Segment Start: Dataset entries
tri-(2-chloroisopropyl)phosphate
Gallus gallus, Comparative Toxicogenomics Database, MeSH C072782

Tri-(2-chloroisopropyl)phosphate results in increased expression of mRNA:
- CYP2C23A, CYP3A7, UGT1A9 (PMID 22268003)
- DIO1, FABP1 (PMID 23629516)

Tri-(2-chloroisopropyl)phosphate results in decreased expression of mRNA:
- FABP1, IGF1, THRSP, TTR (PMID 22268003)
Relations of Homo sapiens OPLAH in Recon X, through Pathway Commons
These relations were computed from reaction records, so a cited paper may support only one of the underlying steps.

OPLAH catalyses a step that follows the step catalysed by AMT [PMID 6137189, 9751079]; GGCT [PMID 2570694, 9516961, 9751079, 17932939, 18515354, 21651516 and 1 more]; TRHDE [PMID 9751079, 10491199].
OPLAH catalyses a step that precedes the step catalysed by BCAT1 [PMID 6933702, 9165094, 9751079]; FPGS [PMID 1409616, 8662720, 9516961, 9751079, 10777604, 21651516]; GAD1 [PMID 1924293, 8088791, 9516961, 9751079, 10673368, 14691540 and 3 more]; GAD2 [PMID 1924293, 8088791, 9516961, 9751079, 10673368, 14691540 and 3 more]; GCLC [PMID 7826375, 9516961, 9675072, 9751079, 10515893, 10733484 and 3 more]; GCLM [PMID 7826375, 9516961, 9675072, 9751079, 10515893, 10733484 and 3 more]; GLUL [PMID 8551033, 9359847, 9516961, 9751079, 16267323, 18005987 and 2 more]; GOT1 [PMID 2225456, 3346220, 6930651, 7113743, 7460273, 9751079 and 3 more]; GPT [PMID 1931970, 9119391, 9516961, 9751079, 11863375, 21651516]; GPT2 [PMID 9751079, 11863375, 21651516]; HIBCH [PMID 1968061, 9751079]; KYAT1 [PMID 8908429, 9751079, 10559215, 10756023]; LGSN [PMID 9751079]; NME1 [PMID 1968061, 3511062, 9751079]; NME1-NME2 [PMID 1968061, 3511062, 9751079]; NME2 [PMID 1968061, 3511062, 9751079]; NME3 [PMID 1968061, 3511062, 9751079]; NME4 [PMID 1968061, 3511062, 9751079]; NME5 [PMID 1968061, 3511062, 9751079]; NME6 [PMID 1968061, 3511062, 9751079]; NME7 [PMID 1968061, 3511062, 9751079]; PKLR [PMID 1968061, 3511062, 9751079]; PKM [PMID 1968061, 3511062, 9751079]; PSAT1 [PMID 9516961, 9751079, 12633500, 21651516]; SLC17A6 [PMID 8632143, 9516961, 9751079, 11432869, 11698620, 12151341 and 3 more].
OPLAH catalyses a step that precedes the step catalysed by SLC17A7 [PMID 8632143, 9516961, 9751079, 11001057, 11432869, 11698620 and 5 more]; SLC17A8 [PMID 8632143, 9516961, 9751079, 11432869, 11698620, 12151341 and 4 more]; SLC25A12 [PMID 9516961, 9751079, 10369257, 10642534, 11566871, 12602510 and 5 more]; SLC25A13 [PMID 9516961, 9751079, 10369257, 10642534, 11566871, 12602510 and 5 more]; SLC25A18 [PMID 9516961, 9751079, 11897791, 14598172, 15592994, 34679360]; SLC25A22 [PMID 9516961, 9751079, 11897791, 14598172, 15592994, 34679360]; SLC3A2 [PMID 7358676, 9516961, 9751079, 11417227, 14770310, 15151999 and 1 more]; SLC7A11 [PMID 7358676, 9516961, 9751079, 11417227, 14770310, 15151999 and 1 more].
OPLAH controls consumption of 5-oxoprolinate [PMID 9751079].
OPLAH controls production of L-glutamate(1-) [PMID 9516961, 9751079, 21651516].
V-type proton ATPase subunit C 2 (gene ATP6V1C2, UniProt Q8NEY4, HMDBP04034); also called V-ATPase subunit C 2, Vacuolar proton pump subunit C 2

Organism: Homo sapiens
Type: enzyme
Location: Cytoplasmic
General function: Involved in hydrolase activity, acting on acid anhydrides, catalyzing transmembrane movement of substances
Specific function: Subunit of the peripheral V1 complex of vacuolar ATPase. Subunit C is necessary for the assembly of the catalytic sector of the enzyme and is likely to have a specific function in its catalytic activity. V-ATPase is responsible for acidifying a variety of intracellular compartments in eukaryotic cells
Domains: V-ATPase_C (PF03223)

Associated metabolites:
Adenosine triphosphate; ADP; Phosphate; Water

Gene Ontology:
Component: proton-transporting v-type atpase, v1 domain; macromolecular complex; protein complex; proton-transporting two-sector atpase complex, catalytic domain
Function: catalytic activity; hydrolase activity, acting on acid anhydrides; hydrolase activity, acting on acid anhydrides, catalyzing transmembrane movement of substances; hydrolase activity
Process: metabolic process; nitrogen compound metabolic process; cellular nitrogen compound metabolic process; nucleobase, nucleoside, nucleotide and nucleic acid metabolic process; nucleobase, nucleoside and nucleotide metabolic process; nucleoside phosphate metabolic process; nucleotide metabolic process; purine nucleotide metabolic process; purine nucleotide biosynthetic process; atp synthesis coupled proton transport; atp biosynthetic process; purine nucleoside triphosphate biosynthetic process; purine ribonucleoside triphosphate biosynthetic process

References:
PMID 15815621, PMID 15489334, PMID 12384298
Tspan13 (MGI:MGI:1913359)
Organism: Mus musculus
Type: Gene Ontology causal activity model

Annotated activities:
- Tspan13 has calcium channel regulator activity; input Cacna1b [PMID 23648579]
- Tspan13 acts causally upstream of or within regulation of calcium ion transmembrane transport [PMID 23648579]
- Tspan13 has protein binding; input Cacna1b [PMID 23648579]
Other statements:
- Tspan13 (located in plasma membrane) [PMID 23648579]
Compound: Osajin
KEGG compound C10511

Properties:
  Formula: C25H24O5
  Exact mass: 404.1624
  Mol weight: 404.45

Classification:
  Lipids > PK  Polyketides > PK12 Flavonoids > PK1205 Isoflavonoids

Cross-references:
  CAS: 482-53-1
  PubChem: 12694
  LIPIDMAPS: LMPK12050201
  KNApSAcK: C00002555
  NIKKAJI: J13.174A
Organism: Arabidopsis thaliana

Receptors in cell-cell communication lists:
1. AT4G08850: listed by PlantPhoneDB; from STRING
2. AT4G28650: listed by PlantPhoneDB; from STRING
3. PRK3 (Pollen receptor-like kinase 3): listed by PlantPhoneDB; from STRING
4. PRK6 (Pollen receptor-like kinase 6): listed by PlantPhoneDB; from literature

Ligand: LURE1.3
Protein name: Protein LURE 1.3
Pathway figure: The map of metabolic pathways under the symbiotic and/or free-living conditions
Paper: Disclosure of the differences of Mesorhizobium loti under the free-living and symbiotic conditions by comparative proteome analysis without bacteroid isolation. Yohei Tatsukami, et al. BMC Microbiol. 2013;13:180-180. PMC3750425, F4
Text mining of the figure suggests these Homo sapiens genes: PLXNA2, NIFK

Caption: The map of metabolic pathways under the symbiotic and/or free-living conditions. The map of metabolic pathways is shown: (a) nitrogen fixation, (b) ubiquinone biosynthesis, (c) amino sugar metabolism, (d) peptidoglycan biosynthesis. Box symbols indicate the same things as in Figure . Daggers (†) indicate the reactions that have universally existed but have not been proposed in M. loti by KEGG pathway analysis. Asterisks indicate the focused enzymes discussed in the “Results and discussion” section. Abbreviations are as follows: GlcN, Glucosamine; GlcNAc, N-acetyl-D-glucosamine; MurNAc, N-acetylmuramic acid.
MNXR117035: 16S rRNA:m1A1408 methyltransferase

Reaction: S-adenosyl-L-homocysteine + N1-methyladenine1408 in 16S rRNA + H(+) = S-adenosyl-L-methionine + adenine1408 in 16S rRNA
Mass and charge balanced.
Compounds:
- S-adenosyl-L-homocysteine (MNXM1102167; chebi:57856), C14H20N6O5S, charge 0, SMILES NC1=NC=NC2=C1N=CN2[C@@H]1O[C@H](CSCC[C@H]([NH3+])C(=O)[O-])[C@@H](O)[C@H]1O
- N1-methyladenine1408 in 16S rRNA (MNXM14038; metacycM:16S-rRNA-N1-methyladenine1408), C11H13N5O10P2*2, charge -2, SMILES [*]OP(=O)([O-])OC[C@H]1O[C@@H](N2C=NC3=C2N=CN(C)C3=N)[C@H](O)[C@@H]1OP(=O)([O-])O[*]
- H(+) (MNXM1; mnx:PROTON), H, charge 1, SMILES [H+]
- S-adenosyl-L-methionine (MNXM1363767; chebi:59789), C15H23N6O5S, charge 1, SMILES C[S+](CC[C@H]([NH3+])C(=O)[O-])C[C@H]1O[C@@H](N2C=NC3=C2N=CN=C3N)[C@H](O)[C@@H]1O
- adenine1408 in 16S rRNA (MNXM14028; metacycM:16S-rRNA-adenine1408), C10H11N5O10P2*2, charge -2, SMILES [*]OP(=O)([O-])OC[C@H]1O[C@@H](N2C=NC3=C(N)N=CN=C32)[C@H](O)[C@@H]1OP(=O)([O-])O[*]
EC numbers: 2.1.1.180 (16S rRNA (adenine(1408)-N(1))-methyltransferase)

The same reaction in each source database:
- MetaCyc RXN-11595: S-adenosyl-L-methionine + adenine1408 in 16S rRNA => N1-methyladenine1408 in 16S rRNA + S-adenosyl-L-homocysteine + H+
- ModelSEED rxn21977 (16S rRNA:m1A1408 methyltransferase; 16S rRNA (adenine1408-N1)-methyltransferase; 16S rRNA m1A1408 methyltransferase; KamB; NpmA; RXN-11595.c; S-adenosyl-L-methionine:16S rRNA (adenine1408-N1)-methyltransferase; kanamycin-apramycin resistance methylase): S-Adenosyl-L-methionine + 16S-rRNA-adenine1408 = S-Adenosyl-homocysteine + H+ + 16S-rRNA-N1-methyladenine1408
Segment End: Dataset entries
Where the listing above has a line with "CAS: 482-53-1", start there, and output every line exactly through the line with "2. AT4G28650: listed", which is also included.

  CAS: 482-53-1
  PubChem: 12694
  LIPIDMAPS: LMPK12050201
  KNApSAcK: C00002555
  NIKKAJI: J13.174A
Organism: Arabidopsis thaliana

Receptors in cell-cell communication lists:
1. AT4G08850: listed by PlantPhoneDB; from STRING
2. AT4G28650: listed by PlantPhoneDB; from STRING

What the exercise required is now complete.